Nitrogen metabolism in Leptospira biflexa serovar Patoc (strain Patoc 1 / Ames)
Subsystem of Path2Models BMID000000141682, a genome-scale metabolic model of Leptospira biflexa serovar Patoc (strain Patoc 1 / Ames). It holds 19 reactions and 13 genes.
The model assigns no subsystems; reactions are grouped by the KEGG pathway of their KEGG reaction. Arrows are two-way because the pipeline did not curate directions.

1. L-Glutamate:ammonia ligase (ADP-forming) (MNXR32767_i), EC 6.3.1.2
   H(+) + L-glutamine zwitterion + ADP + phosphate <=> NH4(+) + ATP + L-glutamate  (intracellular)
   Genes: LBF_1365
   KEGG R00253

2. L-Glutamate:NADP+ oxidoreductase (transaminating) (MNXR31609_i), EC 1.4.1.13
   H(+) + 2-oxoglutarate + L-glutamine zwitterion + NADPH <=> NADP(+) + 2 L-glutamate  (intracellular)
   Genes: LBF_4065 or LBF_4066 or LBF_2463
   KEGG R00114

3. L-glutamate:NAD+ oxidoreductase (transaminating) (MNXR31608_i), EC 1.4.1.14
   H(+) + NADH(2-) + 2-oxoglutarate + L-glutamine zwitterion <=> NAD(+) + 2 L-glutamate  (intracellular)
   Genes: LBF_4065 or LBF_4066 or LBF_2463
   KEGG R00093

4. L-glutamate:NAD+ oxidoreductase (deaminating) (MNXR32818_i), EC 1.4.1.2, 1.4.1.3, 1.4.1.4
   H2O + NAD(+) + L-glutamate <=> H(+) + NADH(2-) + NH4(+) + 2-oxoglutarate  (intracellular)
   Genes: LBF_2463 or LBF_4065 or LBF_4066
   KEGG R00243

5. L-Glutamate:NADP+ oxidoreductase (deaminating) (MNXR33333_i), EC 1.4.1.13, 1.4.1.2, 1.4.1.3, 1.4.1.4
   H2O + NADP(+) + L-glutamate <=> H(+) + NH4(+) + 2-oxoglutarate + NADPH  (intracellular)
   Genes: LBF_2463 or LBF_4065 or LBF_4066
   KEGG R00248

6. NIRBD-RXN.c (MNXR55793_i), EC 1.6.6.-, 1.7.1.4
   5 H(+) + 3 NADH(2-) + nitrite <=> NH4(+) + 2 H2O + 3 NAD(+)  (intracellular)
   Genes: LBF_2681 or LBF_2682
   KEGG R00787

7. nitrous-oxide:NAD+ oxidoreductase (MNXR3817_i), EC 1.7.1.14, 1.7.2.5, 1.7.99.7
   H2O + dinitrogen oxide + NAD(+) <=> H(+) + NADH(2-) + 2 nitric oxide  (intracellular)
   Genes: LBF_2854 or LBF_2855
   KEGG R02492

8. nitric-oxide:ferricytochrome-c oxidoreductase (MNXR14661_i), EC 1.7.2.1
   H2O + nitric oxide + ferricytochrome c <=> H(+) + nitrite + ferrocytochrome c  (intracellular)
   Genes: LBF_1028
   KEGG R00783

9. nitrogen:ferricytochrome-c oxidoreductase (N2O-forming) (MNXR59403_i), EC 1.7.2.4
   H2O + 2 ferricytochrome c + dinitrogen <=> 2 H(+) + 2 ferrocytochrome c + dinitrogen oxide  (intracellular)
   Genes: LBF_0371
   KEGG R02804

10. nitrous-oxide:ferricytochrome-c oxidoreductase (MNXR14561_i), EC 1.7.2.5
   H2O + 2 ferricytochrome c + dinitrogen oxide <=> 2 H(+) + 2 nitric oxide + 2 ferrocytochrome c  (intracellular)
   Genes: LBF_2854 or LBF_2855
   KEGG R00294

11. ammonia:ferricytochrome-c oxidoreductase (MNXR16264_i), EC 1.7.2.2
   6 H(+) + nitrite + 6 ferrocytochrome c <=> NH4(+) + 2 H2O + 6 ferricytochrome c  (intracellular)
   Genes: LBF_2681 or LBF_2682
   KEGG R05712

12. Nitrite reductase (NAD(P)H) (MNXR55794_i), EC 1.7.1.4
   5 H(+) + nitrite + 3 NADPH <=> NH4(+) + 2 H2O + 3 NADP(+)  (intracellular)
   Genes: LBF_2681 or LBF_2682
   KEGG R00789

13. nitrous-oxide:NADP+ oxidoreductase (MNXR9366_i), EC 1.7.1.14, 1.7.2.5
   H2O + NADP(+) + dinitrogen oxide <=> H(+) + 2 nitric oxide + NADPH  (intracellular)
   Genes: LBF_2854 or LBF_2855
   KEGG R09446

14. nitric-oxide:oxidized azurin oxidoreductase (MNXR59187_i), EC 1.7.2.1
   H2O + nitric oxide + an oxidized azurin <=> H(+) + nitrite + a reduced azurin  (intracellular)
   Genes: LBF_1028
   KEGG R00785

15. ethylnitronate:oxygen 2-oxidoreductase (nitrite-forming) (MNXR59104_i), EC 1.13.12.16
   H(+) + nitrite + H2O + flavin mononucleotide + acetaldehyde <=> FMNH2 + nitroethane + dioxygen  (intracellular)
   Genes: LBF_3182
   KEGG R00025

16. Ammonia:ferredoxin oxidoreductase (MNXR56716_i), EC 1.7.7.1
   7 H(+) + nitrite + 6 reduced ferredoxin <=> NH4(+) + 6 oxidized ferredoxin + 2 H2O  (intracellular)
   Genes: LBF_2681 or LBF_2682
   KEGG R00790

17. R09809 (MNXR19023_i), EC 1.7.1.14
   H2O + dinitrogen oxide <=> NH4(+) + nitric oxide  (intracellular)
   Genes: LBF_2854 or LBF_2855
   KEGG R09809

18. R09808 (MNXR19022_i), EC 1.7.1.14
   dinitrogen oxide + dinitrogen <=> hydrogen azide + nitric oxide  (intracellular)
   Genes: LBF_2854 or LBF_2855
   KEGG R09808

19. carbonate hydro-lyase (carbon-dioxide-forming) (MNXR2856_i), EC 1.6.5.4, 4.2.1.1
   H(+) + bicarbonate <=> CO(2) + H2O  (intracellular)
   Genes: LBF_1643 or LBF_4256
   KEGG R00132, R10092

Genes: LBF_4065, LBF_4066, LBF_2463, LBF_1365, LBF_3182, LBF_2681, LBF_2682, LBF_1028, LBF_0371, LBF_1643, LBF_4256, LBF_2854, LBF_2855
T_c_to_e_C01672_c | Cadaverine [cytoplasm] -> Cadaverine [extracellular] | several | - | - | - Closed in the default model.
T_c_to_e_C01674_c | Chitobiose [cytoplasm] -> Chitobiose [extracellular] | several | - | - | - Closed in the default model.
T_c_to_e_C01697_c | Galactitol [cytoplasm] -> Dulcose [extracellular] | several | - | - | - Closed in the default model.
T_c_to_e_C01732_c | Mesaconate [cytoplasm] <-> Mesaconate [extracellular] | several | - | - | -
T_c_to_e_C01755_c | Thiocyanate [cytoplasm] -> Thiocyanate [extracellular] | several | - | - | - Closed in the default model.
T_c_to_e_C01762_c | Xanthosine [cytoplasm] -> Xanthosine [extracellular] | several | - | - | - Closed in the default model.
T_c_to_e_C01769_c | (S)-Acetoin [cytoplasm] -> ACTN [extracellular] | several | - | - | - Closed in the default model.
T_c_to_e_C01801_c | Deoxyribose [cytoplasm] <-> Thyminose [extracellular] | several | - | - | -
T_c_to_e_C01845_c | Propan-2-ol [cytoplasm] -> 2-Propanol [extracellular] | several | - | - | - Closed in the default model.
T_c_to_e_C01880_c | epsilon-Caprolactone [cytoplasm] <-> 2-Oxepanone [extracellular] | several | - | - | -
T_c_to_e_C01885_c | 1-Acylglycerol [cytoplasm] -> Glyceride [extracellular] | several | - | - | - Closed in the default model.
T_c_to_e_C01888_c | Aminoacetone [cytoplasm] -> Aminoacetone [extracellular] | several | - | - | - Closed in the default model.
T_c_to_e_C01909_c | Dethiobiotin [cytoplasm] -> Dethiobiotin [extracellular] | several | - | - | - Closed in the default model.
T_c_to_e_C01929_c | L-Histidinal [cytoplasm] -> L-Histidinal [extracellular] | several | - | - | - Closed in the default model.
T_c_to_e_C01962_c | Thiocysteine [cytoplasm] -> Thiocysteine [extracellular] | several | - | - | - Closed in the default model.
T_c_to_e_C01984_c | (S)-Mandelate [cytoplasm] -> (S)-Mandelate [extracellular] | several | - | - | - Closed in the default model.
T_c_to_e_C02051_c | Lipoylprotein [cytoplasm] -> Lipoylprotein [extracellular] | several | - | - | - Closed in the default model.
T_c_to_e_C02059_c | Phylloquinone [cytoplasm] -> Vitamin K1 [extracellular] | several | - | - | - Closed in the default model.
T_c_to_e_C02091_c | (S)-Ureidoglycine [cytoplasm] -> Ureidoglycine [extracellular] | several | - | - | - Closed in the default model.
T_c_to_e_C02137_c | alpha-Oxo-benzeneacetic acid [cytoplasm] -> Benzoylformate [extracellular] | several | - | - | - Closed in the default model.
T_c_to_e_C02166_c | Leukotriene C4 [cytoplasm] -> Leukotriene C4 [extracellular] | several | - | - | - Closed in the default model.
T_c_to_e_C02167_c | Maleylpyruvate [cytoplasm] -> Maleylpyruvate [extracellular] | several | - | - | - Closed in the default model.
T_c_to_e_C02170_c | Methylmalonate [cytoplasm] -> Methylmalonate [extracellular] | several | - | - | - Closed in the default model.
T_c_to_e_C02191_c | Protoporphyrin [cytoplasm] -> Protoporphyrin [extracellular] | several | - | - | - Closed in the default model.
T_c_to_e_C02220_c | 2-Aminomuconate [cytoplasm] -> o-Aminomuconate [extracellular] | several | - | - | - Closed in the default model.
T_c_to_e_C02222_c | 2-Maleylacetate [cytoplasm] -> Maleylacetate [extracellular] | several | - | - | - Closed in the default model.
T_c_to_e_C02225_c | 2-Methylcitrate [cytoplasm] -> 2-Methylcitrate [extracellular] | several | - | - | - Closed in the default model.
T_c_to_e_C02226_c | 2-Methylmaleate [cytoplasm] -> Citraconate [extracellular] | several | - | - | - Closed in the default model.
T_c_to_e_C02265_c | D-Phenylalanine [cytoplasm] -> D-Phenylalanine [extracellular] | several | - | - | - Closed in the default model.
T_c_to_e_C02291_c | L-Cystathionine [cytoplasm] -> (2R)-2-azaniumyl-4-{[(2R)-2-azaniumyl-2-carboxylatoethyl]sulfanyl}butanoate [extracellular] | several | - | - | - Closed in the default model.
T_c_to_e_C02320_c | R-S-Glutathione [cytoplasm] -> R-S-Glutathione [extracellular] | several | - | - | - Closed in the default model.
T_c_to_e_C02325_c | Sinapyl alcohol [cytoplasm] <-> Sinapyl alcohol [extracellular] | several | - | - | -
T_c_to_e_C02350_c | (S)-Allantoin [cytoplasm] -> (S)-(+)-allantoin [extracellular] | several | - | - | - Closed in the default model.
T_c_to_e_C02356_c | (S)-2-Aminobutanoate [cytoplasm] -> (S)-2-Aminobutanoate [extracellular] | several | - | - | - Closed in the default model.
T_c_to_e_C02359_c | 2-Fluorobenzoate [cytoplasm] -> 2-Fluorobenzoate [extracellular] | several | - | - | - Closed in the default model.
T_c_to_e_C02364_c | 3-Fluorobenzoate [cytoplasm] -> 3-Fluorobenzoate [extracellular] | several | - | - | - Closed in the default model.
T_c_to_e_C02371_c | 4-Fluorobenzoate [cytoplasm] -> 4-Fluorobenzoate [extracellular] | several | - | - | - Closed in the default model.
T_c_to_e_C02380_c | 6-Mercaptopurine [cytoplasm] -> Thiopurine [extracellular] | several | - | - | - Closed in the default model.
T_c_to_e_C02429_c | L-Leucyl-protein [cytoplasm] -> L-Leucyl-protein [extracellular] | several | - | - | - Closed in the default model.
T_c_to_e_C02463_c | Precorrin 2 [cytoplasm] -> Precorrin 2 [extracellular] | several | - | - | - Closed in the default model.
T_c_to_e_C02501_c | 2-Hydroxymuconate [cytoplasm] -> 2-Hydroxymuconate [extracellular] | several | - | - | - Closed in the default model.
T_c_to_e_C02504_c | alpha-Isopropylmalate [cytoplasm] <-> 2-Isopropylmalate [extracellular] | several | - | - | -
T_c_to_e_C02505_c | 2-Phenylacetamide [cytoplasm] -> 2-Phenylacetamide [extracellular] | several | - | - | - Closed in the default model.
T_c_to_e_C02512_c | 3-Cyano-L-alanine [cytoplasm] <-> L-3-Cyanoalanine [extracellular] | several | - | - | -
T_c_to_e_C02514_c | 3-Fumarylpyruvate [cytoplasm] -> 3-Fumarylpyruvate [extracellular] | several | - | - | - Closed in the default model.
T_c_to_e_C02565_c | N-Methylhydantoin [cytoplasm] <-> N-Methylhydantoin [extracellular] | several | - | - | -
--
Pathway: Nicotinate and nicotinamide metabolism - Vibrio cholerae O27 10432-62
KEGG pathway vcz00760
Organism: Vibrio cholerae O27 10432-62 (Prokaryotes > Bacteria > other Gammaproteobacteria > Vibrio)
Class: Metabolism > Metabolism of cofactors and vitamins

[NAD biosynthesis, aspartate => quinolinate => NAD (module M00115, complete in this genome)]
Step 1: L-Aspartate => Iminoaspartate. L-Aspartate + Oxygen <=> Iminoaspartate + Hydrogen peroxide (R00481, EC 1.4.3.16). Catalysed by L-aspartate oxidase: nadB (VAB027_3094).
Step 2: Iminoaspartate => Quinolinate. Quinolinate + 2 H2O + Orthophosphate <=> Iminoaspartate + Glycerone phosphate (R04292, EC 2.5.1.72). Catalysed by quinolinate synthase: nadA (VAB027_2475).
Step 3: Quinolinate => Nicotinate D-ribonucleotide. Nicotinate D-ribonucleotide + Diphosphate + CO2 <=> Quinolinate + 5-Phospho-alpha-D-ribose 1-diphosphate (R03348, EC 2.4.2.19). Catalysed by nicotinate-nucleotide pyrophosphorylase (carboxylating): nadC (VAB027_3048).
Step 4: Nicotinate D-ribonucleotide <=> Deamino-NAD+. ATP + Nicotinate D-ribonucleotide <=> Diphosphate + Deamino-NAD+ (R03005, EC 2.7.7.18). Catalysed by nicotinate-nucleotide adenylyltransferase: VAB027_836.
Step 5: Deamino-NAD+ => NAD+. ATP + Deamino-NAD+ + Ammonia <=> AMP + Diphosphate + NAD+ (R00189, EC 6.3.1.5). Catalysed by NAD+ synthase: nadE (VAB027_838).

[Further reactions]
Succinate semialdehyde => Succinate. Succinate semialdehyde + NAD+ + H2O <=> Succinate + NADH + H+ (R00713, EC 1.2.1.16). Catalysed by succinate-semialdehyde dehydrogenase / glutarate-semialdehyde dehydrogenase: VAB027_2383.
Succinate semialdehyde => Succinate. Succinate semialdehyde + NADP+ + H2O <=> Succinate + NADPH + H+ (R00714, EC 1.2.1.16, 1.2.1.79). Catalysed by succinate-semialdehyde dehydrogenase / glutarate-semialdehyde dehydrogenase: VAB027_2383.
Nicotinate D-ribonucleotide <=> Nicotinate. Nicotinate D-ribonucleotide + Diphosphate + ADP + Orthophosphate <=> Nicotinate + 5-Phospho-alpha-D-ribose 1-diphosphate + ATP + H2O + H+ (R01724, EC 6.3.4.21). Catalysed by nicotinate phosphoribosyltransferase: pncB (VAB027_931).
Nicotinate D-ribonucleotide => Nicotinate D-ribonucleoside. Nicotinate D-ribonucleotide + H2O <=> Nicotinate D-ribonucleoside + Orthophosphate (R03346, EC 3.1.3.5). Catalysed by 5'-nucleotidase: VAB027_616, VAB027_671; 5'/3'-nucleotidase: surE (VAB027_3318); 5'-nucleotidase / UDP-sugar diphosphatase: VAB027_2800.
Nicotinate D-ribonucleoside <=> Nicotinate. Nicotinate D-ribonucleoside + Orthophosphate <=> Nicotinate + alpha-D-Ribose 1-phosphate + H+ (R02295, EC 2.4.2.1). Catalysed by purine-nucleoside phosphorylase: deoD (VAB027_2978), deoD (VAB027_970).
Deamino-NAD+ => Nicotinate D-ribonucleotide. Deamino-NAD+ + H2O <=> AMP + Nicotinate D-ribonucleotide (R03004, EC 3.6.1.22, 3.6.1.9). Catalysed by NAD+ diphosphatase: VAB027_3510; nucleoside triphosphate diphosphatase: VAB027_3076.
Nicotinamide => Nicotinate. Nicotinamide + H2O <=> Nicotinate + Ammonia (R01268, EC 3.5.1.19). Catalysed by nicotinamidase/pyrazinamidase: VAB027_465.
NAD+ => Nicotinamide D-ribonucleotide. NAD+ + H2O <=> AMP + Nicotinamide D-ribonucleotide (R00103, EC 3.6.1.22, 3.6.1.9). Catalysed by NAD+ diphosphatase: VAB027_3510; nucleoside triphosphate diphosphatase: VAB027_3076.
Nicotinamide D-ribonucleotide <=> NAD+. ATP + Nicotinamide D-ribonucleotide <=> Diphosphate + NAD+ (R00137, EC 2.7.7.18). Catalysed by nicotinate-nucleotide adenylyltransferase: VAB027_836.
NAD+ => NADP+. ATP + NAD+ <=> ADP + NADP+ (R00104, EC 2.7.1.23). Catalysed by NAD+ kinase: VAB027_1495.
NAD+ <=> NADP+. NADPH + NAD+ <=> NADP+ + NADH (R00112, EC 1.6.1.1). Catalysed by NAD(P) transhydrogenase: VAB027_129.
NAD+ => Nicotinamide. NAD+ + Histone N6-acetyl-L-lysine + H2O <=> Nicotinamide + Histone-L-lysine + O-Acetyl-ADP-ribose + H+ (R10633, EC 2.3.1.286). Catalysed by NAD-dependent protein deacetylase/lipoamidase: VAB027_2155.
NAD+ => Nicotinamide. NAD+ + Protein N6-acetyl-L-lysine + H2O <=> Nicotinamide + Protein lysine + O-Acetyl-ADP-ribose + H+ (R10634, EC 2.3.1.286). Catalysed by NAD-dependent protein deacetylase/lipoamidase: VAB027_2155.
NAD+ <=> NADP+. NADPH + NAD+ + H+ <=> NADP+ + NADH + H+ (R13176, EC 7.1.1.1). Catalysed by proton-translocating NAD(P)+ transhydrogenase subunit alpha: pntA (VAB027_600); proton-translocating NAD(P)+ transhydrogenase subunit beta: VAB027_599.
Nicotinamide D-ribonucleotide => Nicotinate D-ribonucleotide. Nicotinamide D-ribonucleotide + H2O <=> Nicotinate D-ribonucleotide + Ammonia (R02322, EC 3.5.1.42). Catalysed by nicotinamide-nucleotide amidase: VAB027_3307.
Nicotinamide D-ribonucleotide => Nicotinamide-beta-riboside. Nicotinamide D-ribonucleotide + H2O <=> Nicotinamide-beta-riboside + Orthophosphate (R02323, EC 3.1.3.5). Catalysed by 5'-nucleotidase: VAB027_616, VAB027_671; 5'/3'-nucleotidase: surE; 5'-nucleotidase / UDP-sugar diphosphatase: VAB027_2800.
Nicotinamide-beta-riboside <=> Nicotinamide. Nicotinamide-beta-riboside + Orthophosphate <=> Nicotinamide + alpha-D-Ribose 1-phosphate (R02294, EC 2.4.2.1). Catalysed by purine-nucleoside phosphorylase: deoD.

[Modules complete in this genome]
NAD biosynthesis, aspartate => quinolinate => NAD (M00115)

__TASK REQUIREMENTS__
Look back at the data above. Transcribe exactly the lines starting at the line that contains "KEGG R00789" and ending at the line that contains "KEGG R09446".

__RESULT BELOW__
   KEGG R00789

13. nitrous-oxide:NADP+ oxidoreductase (MNXR9366_i), EC 1.7.1.14, 1.7.2.5
   H2O + NADP(+) + dinitrogen oxide <=> H(+) + 2 nitric oxide + NADPH  (intracellular)
   Genes: LBF_2854 or LBF_2855
   KEGG R09446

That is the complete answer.